(YOUR OBJECTIVE)
In the listing below, find each line that holds the string "phosphatase" and copy it.

(RECORDS FOR THE TASK)
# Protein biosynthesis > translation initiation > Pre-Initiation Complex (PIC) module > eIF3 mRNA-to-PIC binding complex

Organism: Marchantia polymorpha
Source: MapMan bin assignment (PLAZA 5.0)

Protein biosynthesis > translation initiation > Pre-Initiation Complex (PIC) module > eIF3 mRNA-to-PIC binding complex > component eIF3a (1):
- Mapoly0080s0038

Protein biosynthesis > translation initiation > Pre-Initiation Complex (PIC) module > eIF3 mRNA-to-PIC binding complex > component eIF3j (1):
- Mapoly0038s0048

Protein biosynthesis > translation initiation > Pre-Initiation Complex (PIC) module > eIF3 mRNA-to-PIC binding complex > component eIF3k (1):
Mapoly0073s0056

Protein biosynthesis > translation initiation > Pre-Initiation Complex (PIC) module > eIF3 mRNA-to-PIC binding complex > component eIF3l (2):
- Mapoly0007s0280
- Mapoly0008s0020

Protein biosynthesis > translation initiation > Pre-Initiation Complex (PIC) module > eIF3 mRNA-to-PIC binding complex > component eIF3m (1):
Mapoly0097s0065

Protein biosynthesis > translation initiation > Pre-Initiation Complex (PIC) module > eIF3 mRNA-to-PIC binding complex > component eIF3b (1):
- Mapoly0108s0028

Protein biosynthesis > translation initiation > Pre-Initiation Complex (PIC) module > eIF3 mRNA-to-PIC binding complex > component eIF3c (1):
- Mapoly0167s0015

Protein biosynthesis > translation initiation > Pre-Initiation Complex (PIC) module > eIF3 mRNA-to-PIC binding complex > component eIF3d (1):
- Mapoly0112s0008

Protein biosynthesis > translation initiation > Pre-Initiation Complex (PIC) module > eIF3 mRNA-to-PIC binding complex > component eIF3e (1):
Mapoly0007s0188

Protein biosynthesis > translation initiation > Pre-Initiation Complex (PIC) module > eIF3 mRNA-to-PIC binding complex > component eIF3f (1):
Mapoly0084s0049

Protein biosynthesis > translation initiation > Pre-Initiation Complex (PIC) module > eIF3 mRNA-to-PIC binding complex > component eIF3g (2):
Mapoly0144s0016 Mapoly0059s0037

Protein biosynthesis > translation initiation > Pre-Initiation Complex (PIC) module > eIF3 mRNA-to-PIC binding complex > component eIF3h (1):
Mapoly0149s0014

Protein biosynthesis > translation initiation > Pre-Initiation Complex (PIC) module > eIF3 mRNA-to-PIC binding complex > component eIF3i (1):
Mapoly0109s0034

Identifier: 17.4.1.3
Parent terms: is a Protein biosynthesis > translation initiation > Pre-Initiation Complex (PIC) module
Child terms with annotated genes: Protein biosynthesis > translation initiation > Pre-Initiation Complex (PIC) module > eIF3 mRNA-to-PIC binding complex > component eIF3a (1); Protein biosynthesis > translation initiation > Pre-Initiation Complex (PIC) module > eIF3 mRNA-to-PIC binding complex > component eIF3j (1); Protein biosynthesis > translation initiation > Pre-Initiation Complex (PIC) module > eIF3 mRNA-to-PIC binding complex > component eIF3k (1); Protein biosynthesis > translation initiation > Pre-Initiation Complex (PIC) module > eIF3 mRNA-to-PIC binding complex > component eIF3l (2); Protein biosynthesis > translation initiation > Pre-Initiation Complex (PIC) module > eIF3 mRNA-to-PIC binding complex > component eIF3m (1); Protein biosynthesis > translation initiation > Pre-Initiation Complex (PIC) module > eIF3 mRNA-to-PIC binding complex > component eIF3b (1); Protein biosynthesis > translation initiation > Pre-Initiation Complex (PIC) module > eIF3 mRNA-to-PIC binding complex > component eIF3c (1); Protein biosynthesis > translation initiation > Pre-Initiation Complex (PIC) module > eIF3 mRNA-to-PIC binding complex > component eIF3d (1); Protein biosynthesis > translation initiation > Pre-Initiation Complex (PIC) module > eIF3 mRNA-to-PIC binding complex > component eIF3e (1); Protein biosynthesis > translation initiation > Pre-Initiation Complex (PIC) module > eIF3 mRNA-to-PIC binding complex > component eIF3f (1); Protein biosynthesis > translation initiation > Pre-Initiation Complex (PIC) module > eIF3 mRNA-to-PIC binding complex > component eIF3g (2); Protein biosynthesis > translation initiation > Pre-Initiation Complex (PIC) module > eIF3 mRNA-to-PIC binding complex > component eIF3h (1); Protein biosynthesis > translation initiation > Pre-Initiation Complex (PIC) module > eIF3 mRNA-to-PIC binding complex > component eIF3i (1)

...

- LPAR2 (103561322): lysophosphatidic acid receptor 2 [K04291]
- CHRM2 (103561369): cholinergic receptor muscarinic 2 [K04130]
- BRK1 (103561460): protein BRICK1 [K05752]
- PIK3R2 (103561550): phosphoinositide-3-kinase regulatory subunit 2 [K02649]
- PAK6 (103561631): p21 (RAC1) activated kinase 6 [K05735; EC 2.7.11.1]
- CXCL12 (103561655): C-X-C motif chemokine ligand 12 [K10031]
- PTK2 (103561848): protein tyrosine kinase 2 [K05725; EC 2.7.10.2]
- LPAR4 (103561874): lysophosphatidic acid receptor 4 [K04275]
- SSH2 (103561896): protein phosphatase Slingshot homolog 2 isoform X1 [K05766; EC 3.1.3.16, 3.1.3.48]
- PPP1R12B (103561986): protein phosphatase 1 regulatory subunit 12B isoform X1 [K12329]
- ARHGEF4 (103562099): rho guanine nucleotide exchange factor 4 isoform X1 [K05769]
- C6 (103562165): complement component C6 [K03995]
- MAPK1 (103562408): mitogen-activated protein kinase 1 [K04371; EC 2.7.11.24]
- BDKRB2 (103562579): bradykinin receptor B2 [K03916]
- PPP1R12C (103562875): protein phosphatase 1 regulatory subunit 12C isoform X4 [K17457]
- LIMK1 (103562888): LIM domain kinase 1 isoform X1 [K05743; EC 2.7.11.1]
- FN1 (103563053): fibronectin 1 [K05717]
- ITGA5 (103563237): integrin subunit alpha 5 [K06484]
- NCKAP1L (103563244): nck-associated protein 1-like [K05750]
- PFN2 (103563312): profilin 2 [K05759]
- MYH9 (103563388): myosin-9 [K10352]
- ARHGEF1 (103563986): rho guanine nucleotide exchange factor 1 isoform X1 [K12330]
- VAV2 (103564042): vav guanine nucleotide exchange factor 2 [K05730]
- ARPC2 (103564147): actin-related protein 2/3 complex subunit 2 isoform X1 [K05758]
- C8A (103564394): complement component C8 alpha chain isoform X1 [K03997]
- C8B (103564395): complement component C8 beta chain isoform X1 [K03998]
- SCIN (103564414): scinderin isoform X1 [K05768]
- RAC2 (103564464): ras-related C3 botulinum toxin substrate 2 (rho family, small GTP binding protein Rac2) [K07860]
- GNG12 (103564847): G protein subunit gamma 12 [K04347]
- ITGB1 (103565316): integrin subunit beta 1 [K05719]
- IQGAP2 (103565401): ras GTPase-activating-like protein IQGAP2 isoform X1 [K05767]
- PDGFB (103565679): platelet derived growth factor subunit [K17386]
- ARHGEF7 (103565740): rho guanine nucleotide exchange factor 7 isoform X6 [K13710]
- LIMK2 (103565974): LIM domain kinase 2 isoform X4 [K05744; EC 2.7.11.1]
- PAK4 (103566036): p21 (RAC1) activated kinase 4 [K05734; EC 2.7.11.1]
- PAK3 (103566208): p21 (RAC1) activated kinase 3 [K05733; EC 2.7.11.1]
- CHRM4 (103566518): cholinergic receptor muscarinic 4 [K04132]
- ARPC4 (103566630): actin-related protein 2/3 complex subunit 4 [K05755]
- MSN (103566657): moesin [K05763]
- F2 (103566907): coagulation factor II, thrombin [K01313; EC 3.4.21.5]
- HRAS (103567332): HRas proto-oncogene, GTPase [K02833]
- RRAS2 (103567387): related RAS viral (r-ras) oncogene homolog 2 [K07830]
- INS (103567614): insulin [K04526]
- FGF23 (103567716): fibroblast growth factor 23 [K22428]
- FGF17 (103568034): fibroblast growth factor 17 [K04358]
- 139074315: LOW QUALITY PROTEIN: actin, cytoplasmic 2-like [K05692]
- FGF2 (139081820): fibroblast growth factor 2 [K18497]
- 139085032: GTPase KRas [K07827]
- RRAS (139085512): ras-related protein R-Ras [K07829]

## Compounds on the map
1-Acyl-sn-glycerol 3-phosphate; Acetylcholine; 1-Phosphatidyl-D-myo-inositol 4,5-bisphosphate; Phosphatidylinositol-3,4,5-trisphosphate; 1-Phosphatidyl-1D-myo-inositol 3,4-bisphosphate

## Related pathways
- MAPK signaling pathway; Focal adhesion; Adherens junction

==

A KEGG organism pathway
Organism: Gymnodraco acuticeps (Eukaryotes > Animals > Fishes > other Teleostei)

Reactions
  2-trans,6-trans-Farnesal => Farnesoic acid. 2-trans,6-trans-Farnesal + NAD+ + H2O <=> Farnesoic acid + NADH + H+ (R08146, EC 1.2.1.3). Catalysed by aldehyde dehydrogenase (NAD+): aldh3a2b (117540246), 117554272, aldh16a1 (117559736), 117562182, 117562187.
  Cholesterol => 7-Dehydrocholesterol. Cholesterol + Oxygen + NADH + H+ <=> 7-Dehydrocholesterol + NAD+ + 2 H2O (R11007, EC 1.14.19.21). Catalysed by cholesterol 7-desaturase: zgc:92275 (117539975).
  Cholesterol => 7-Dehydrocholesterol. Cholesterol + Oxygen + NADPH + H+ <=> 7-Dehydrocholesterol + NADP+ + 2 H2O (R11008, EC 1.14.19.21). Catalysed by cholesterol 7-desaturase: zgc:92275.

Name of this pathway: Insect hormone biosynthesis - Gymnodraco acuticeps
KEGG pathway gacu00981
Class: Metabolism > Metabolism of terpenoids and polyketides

(ANSWER TO THE EXERCISE)
- SSH2 (103561896): protein phosphatase Slingshot homolog 2 isoform X1 [K05766; EC 3.1.3.16, 3.1.3.48]
- PPP1R12B (103561986): protein phosphatase 1 regulatory subunit 12B isoform X1 [K12329]
- PPP1R12C (103562875): protein phosphatase 1 regulatory subunit 12C isoform X4 [K17457]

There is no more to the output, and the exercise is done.